Verbum Græcum.—The lines in Vol. i., p. 415., where this word occurs, are in a doggrel journal of his American travels, written by Moore, and published in his Epistles, Odes, and other Poems. They are introduced apropos to the cacophony of the names of the places which he visited.
D. X.
"Après moi le Déluge" (Vol. iii, p. 299.).—This sentiment is to be found in verse of a Greek tragedian, cited in Sueton.

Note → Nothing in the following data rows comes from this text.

Amino sugar and nucleotide sugar metabolism in Parabacteroides merdae
Subsystem of 46503.2312 (emmamglass/PATHGENN), a genome-scale metabolic model of Parabacteroides merdae. It holds 18 reactions and 44 genes.
The model file names no subsystems; reactions are grouped by the subsystem or pathway that their identifiers have in BiGG, VMH, KEGG or MetaCyc.

- GLUM + ATP <=> D-Glucosamine phosphate + ADP + H+ in the cytosol. Atp:D-Glucosamine 6-Phosphotransferase (EC 2.7.1.1, 2.7.1.8), encoded by pgn:PGN_1197.
- H2O + D-Glucosamine phosphate <=> NH3 + 6-O-phosphonato-beta-D-fructofuranose in the cytosol. D-Glucosamine-6-Phosphate Aminohydrolase (Ketol Isomerizing) (EC 3.5.99.6), encoded by pdi:BDI_0238 or pdi:BDI_3568.
- N-Acetyl-D-glucosamine 6-phosphate + H2O <=> Acetate + D-Glucosamine phosphate in the cytosol. N-Acetyl-D-glucosamine-6-phosphate amidohydrolase (EC 3.5.1.25), encoded by pdi:BDI_0237 or pdi:BDI_0236.
- Chitobiose + H2O <=> 2 N-Acetyl-beta-D-glucosamine in the cytosol. chitobiose N-acetylglucosaminohydrolase (EC 3.2.1.52), encoded by pdi:BDI_0665 or ark:D6B99_12610 or aaxa:NCTC10138_00181 or pgs:CPT03_04360 or bcac:CGC64_08295 or bcel:BcellWH2_03673 or bcel:BcellWH2_01811 or pdi:BDI_1272 or parc:CI960_18855 or btho:Btheta7330_03308 or ssut:TL13_1157 or abra:BN85314460 or bxy:BXY_09320 or gdj:Gdia_1396 or bvu:BVU_0392 or tfo:BFO_0004 or run:DR864_15900 or ecog:FIV45_17100 or smb:smi_1537.
- N-Acetyl-beta-D-glucosamine <=> N-Acetyl-D-mannosamine in the cytosol. N-acetyl-D-glucosamine 2-epimerase (EC 5.1.3.8), encoded by pdi:BDI_2942.
- 5-acetamido-3,5-dideoxy-D-glycero-beta-D-galacto-non-2-ulopyranosonate <=> N-Acetyl-D-mannosamine + Pyruvate in the cytosol. N-Acetylneuraminate pyruvate-lyase (N-acetyl-D-mannosamine-forming) (EC 4.1.3.3), encoded by bzg:C4H11_13195 or ler:GNG29_17630 or pdi:BDI_2941.
- D-Glucosamine1-phosphate + Acetyl-CoA => CoA + H+ + N-Acetyl-D-glucosamine1-phosphate in the cytosol. Glucosamine-1-Phosphate N-Acetyltransferase (EC 2.3.1.157), encoded by gur:Gura_0122.
- N-Acetyl-D-glucosamine1-phosphate + UTP <=> UDP-N-acetylglucosamine + PPi in the cytosol. Udp-N-Acetylglucosamine Diphosphorylase (EC 2.7.7.23), encoded by gur:Gura_0122.
- UDP-N-acetylglucosamine <=> UDP-N-acetyl-D-mannosamine in the cytosol. UDP-N-acetyl-D-glucosamine 2-epimerase (EC 5.1.3.14), encoded by sfla:SPHFLASMR4Y_02426 or bcel:BcellWH2_00699 or bvu:BVU_0686 or tfo:BFO_1050.
- UDP-N-acetyl-D-mannosamine + H2O + 2 NAD <=> UDP-N-acetyl-D-mannosaminouronate + 2 NADH + 3 H+ in the cytosol. UDP-N-acetyl-D-mannosamine:NAD+ 1-oxidoreductase (EC 1.1.1.-, 1.1.1.336), encoded by bun:Bun01g_31180 or bvu:BVU_0700.
- UDP-N-acetylglucosamine => UDP-2-acetamido-2,6-dideoxy-beta-L-arabino-4-hexulose + H2O in the cytosol. Udp-N-Acetylglucosamine Hydro-Lyase (Inverting; Udp-2-Acetamido-2,6-Dideoxy-Beta-L-Arabino-Hexos-4-Ulose-Forming) (EC 4.2.1.115), encoded by parc:CI960_13490 or halp:DOS48_05285.
- UDP-N-acetylglucosamine + Phosphoenolpyruvate => UDP-N-acetylglucosamine enolpyruvate + Phosphate in the cytosol. Phosphoenolpyruvate:Udp-N-Acetyl-D-Glucosamine 1-Carboxyvinyl-Transferase (EC 2.5.1.7), encoded by pdi:BDI_0477.
- NADP + UDP-MurNAc <=> UDP-N-acetylglucosamine enolpyruvate + NADPH + H+ in the cytosol. UDP-N-acetylmuramate:NADP+ oxidoreductase (EC 1.1.1.158, 1.3.1.98), encoded by pdi:BDI_1148.
- UDP-MurNAc + NAD <=> NADH + H+ + UDP-N-acetylglucosamine enolpyruvate in the cytosol. UDP-N-acetylmuramate:NADP+ oxidoreductase (EC 1.1.1.158, 1.3.1.98), encoded by pdi:BDI_1148.
- UDP-L-Ara4FN + H+ + Undecaprenylphosphate <=> Undecaprenyl phosphate alpha-L-Ara4FN + UDP in the cytosol. Udp-4-Deoxy-4-Formamido-L-Arabinose:Undecaprenyl-Phosphate 4-Deoxy-4-Formamido-L-Arabinosyltransferase (EC 2.4.2.-, 2.7.8.30), encoded by dao:Desac_2864.
- UDP-N-acetyl-D-galactosamine + H2O + 2 NAD <=> UDP-N-acetyl-D-galactosaminuronic acid + 2 NADH + 3 H+ in the cytosol. rxn04703 (EC 1.1.1.-), encoded by grs:C7S20_17530 or toh:BCB71_10440.
- N-Acetylmannosamine 6-phosphate + H2O + Phosphoenolpyruvate => N-Acetylneuraminate 9-phosphate + Phosphate in the cytosol. Phosphoenolpyruvate:N-Acetyl-D-Mannosamine-6-Phosphate C-(1-Carboxyvinyl)Transferase (Phosphate-Hydrolysing, 2-Carboxy-2-Oxoethyl-Forming) (EC 2.5.1.56, 2.5.1.57), encoded by tav:G4V39_08720.
- 2-acetamido-3-O-[(1R)-1-carboxylatoethyl]-2-deoxy-6-O-phosphonato-beta-D-glucopyranose + H2O <=> D-Lactate + N-Acetyl-D-glucosamine 6-phosphate in the cytosol. N-Acetylmuramate 6-Phosphate Hydro-Lyase (N-Acetyl-D-Glucosamine 6-Phosphate Forming) (EC 4.2.1.126), encoded by bis:DXK01_002895.
- ATP [cytosol] + H2O [cytosol] + Phosphatidylethanolamine (dihexadecanoyl, n-C16:0) [cytosol] => ADP [cytosol] + H+ [cytosol] + Phosphatidylethanolamine (dihexadecanoyl, n-C16:0) [periplasm] + Phosphate [cytosol]. Phosphatidylethanolamine transport via ABC system (n-C16:0, periplasm), encoded by k141_140_32.
- ATP [cytosol] + H2O [cytosol] + Phosphatidylethanolamine (dihexadec-9enoyl, n-C16:1) [cytosol] => ADP [cytosol] + H+ [cytosol] + Phosphatidylethanolamine (dihexadec-9enoyl, n-C16:1) [periplasm] + Phosphate [cytosol]. Phosphatidylethanolamine transport via ABC system (n-C16:1, periplasm), encoded by k141_140_32.
- ATP [cytosol] + H2O [cytosol] + Phosphatidylethanolamine (dioctadecanoyl, n-C18:0) [cytosol] => ADP [cytosol] + H+ [cytosol] + Phosphatidylethanolamine (dioctadecanoyl, n-C18:0) [periplasm] + Phosphate [cytosol]. Phosphatidylethanolamine transport via ABC system (n-C18:0, periplasm), encoded by k141_140_32.
- ATP [cytosol] + H2O [cytosol] + Phosphatidylethanolamine (dioctadec-11-enoyl, n-C18:1) [cytosol] => ADP [cytosol] + H+ [cytosol] + Phosphatidylethanolamine (dioctadec-11-enoyl, n-C18:1) [periplasm] + Phosphate [cytosol]. Phosphatidylethanolamine transport via ABC system (n-C18:1, periplasm), encoded by k141_140_32.
- ATP [cytosol] + H2O [cytosol] + Phosphatidylglycerol (didodecanoyl, n-C12:0) [cytosol] => ADP [cytosol] + H+ [cytosol] + Phosphatidylglycerol (didodecanoyl, n-C12:0) [periplasm] + Phosphate [cytosol]. Phosphatidylglycerol transport via ABC system (n-C12:0, periplasm), encoded by k141_140_32.
- ATP [cytosol] + H2O [cytosol] + Phosphatidylglycerol (ditetradecanoyl, n-C14:0) [cytosol] => ADP [cytosol] + H+ [cytosol] + Phosphatidylglycerol (ditetradecanoyl, n-C14:0) [periplasm] + Phosphate [cytosol]. Phosphatidylglycerol transport via ABC system (n-C14:0, periplasm), encoded by k141_140_32.
- ATP [cytosol] + H2O [cytosol] + Phosphatidylglycerol (ditetradec-7-enoyl, n-C14:1) [cytosol] => ADP [cytosol] + H+ [cytosol] + Phosphatidylglycerol (ditetradec-7-enoyl, n-C14:1) [periplasm] + Phosphate [cytosol]. Phosphatidylglycerol transport via ABC system (n-C14:1, periplasm), encoded by k141_140_32.
- ATP [cytosol] + H2O [cytosol] + Phosphatidylglycerol (dihexadecanoyl, n-C16:0) [cytosol] => ADP [cytosol] + H+ [cytosol] + Phosphatidylglycerol (dihexadecanoyl, n-C16:0) [periplasm] + Phosphate [cytosol]. Phosphatidylglycerol transport via ABC system (n-C16:0, periplasm), encoded by k141_140_32.
- ATP [cytosol] + H2O [cytosol] + Phosphatidylglycerol (dihexadec-9-enoyl, n-C16:1) [cytosol] => ADP [cytosol] + H+ [cytosol] + Phosphatidylglycerol (dihexadec-9-enoyl, n-C16:1) [periplasm] + Phosphate [cytosol]. Phosphatidylglycerol transport via ABC system (n-C16:1, periplasm), encoded by k141_140_32.
- ATP [cytosol] + H2O [cytosol] + Phosphatidylglycerol (dioctadecanoyl, n-C18:0) [cytosol] => ADP [cytosol] + H+ [cytosol] + Phosphatidylglycerol (dioctadecanoyl, n-C18:0) [periplasm] + Phosphate [cytosol]. Phosphatidylglycerol transport via ABC system (n-C18:0, periplasm), encoded by k141_140_32.
- ATP [cytosol] + H2O [cytosol] + Phosphatidylglycerol (dioctadec-11-enoyl, n-C18:1) [cytosol] => ADP [cytosol] + H+ [cytosol] + Phosphatidylglycerol (dioctadec-11-enoyl, n-C18:1) [periplasm] + Phosphate [cytosol]. Phosphatidylglycerol transport via ABC system (n-C18:1, periplasm), encoded by k141_140_32.
- ATP [cytosol] + H2O [cytosol] + Phosphatidylglycerophosphate (didodecanoyl, n-C12:0) [cytosol] => ADP [cytosol] + H+ [cytosol] + Phosphatidylglycerophosphate (didodecanoyl, n-C12:0) [periplasm] + Phosphate [cytosol]. Phosphatidylglycerophosphate transport via ABC system (n-C12:0, periplasm), encoded by k141_140_32.
- ATP [cytosol] + H2O [cytosol] + Phosphatidylglycerophosphate (ditetradecanoyl, n-C14:0) [cytosol] => ADP [cytosol] + H+ [cytosol] + Phosphatidylglycerophosphate (ditetradecanoyl, n-C14:0) [periplasm] + Phosphate [cytosol]. Phosphatidylglycerophosphate transport via ABC system (n-C14:0, periplasm), encoded by k141_140_32.
- ATP [cytosol] + H2O [cytosol] + Phosphatidylglycerophosphate (ditetradec-7-enoyl, n-C14:1) [cytosol] => ADP [cytosol] + H+ [cytosol] + Phosphatidylglycerophosphate (ditetradec-7-enoyl, n-C14:1) [periplasm] + Phosphate [cytosol]. Phosphatidylglycerophosphate transport via ABC system (n-C14:1, periplasm), encoded by k141_140_32.
- ATP [cytosol] + H2O [cytosol] + Phosphatidylglycerophosphate (dihexadecanoyl, n-C16:0) [cytosol] => ADP [cytosol] + H+ [cytosol] + Phosphatidylglycerophosphate (dihexadecanoyl, n-C16:0) [periplasm] + Phosphate [cytosol]. Phosphatidylglycerophosphate transport via ABC system (n-C16:0, periplasm), encoded by k141_140_32.
[Methylcitrate cycle (module M00982, complete in this genome)]
(1) Oxaloacetate + Propanoyl-CoA <=> 2-Methylcitrate. 2-Methylcitrate + CoA <=> Propanoyl-CoA + Oxaloacetate + H2O (R00931, EC 2.3.3.5). Catalysed by 2-methylcitrate synthase: prpC.
(2) 2-Methylcitrate <=> 2-Methyl-trans-aconitate. Reaction R11263. No gene of this genome is placed on this step.
(3) 2-Methyl-trans-aconitate <=> (Z)-But-2-ene-1,2,3-tricarboxylate. Reaction R11264. No gene of this genome is placed on this step.
Alternative to steps 2-3: 2-Methylcitrate <=> (Z)-But-2-ene-1,2,3-tricarboxylate. 2-Methylcitrate <=> (Z)-But-2-ene-1,2,3-tricarboxylate + H2O (R04424, EC 4.2.1.79). Catalysed by 2-methylcitrate dehydratase: PAF20_13390.
(4) (Z)-But-2-ene-1,2,3-tricarboxylate <=> (2S,3R)-3-Hydroxybutane-1,2,3-tricarboxylate. (2S,3R)-3-Hydroxybutane-1,2,3-tricarboxylate <=> (Z)-But-2-ene-1,2,3-tricarboxylate + H2O (R04425, EC 4.2.1.99). Catalysed by aconitate hydratase 2 / 2-methylisocitrate dehydratase: PAF20_14400; aconitate hydratase A / 2-methylisocitrate dehydratase: acnA.
(5) (2S,3R)-3-Hydroxybutane-1,2,3-tricarboxylate <=> Succinate. (2S,3R)-3-Hydroxybutane-1,2,3-tricarboxylate <=> Pyruvate + Succinate (R00409, EC 4.1.3.30). Catalysed by isocitrate/methylisocitrate lyase: PAF20_13415; methylisocitrate lyase: prpB (PAF20_13380).
(6) Succinate <=> Fumarate. Reaction R02164 (sdhA, PAF20_03270, sdhC, PAF20_03250), as in step 8 of module M00009.
(7) Fumarate <=> (S)-Malate. Reaction R01082 (fumC), as in step 9 of module M00009.
(8) (S)-Malate <=> Oxaloacetate. Reaction R00342 (mdh), as in step 10 of module M00009.

[Tryptophan biosynthesis, chorismate => tryptophan (module M00023, complete in this genome)]
(1) Chorismate <=> Anthranilate. Chorismate + Ammonia <=> Anthranilate + Pyruvate + H2O (R00985, EC 4.1.3.27). Catalysed by anthranilate synthase component I: trpE (PAF20_09385); anthranilate synthase component II: PAF20_09405. Alternatively: Chorismate + L-Glutamine <=> Anthranilate + Pyruvate + L-Glutamate (R00986, EC 4.1.3.27). Catalysed by anthranilate synthase component I: trpE; anthranilate synthase component II: PAF20_09405.
(2) Anthranilate <=> N-(5-Phospho-D-ribosyl)anthranilate. N-(5-Phospho-D-ribosyl)anthranilate + Diphosphate <=> Anthranilate + 5-Phospho-alpha-D-ribose 1-diphosphate (R01073, EC 2.4.2.18). Catalysed by anthranilate phosphoribosyltransferase: trpD (PAF20_09410).
(3) N-(5-Phospho-D-ribosyl)anthranilate <=> 1-(2-Carboxyphenylamino)-1-deoxy-D-ribulose 5-phosphate (R03509, EC 5.3.1.24). Catalysed by phosphoribosylanthranilate isomerase: PAF20_04810.
(4) 1-(2-Carboxyphenylamino)-1-deoxy-D-ribulose 5-phosphate <=> Indoleglycerol phosphate. 1-(2-Carboxyphenylamino)-1-deoxy-D-ribulose 5-phosphate <=> Indoleglycerol phosphate + CO2 + H2O (R03508, EC 4.1.1.48). Catalysed by indole-3-glycerol phosphate synthase: trpC (PAF20_09420).
(5) Indoleglycerol phosphate <=> L-Tryptophan. L-Serine + Indoleglycerol phosphate <=> L-Tryptophan + D-Glyceraldehyde 3-phosphate + H2O (R02722, EC 4.2.1.20). Catalysed by tryptophan synthase alpha chain: trpA (PAF20_08690); tryptophan synthase beta chain: trpB (PAF20_08185), trpB (PAF20_10135).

Nero, c. 38.:
"Ἐμοῦ θανόντος γαῖα μιχθήτω πυρί."
Suetonius says that some one, at a convivial party, having quoted this line, Nero outdid him by adding, Immo ἐμοῦ ζῶντος. Nero was not contented that the conflagration of the world should occur after his death; he wished that it should take place during his lifetime.
Dio Cassius (lviii. 23.) attributes this verse, not to Nero, but to Tiberius, who, he says, used frequently to repeat it. See Prov. (app. ii. 56.), where other allusions to this verse are cited in the note of Leutsch.
L.
[We are indebted for a similar reply to C. B., who quotes the line from Euripides, Fragm. Inc. B. xxvii.]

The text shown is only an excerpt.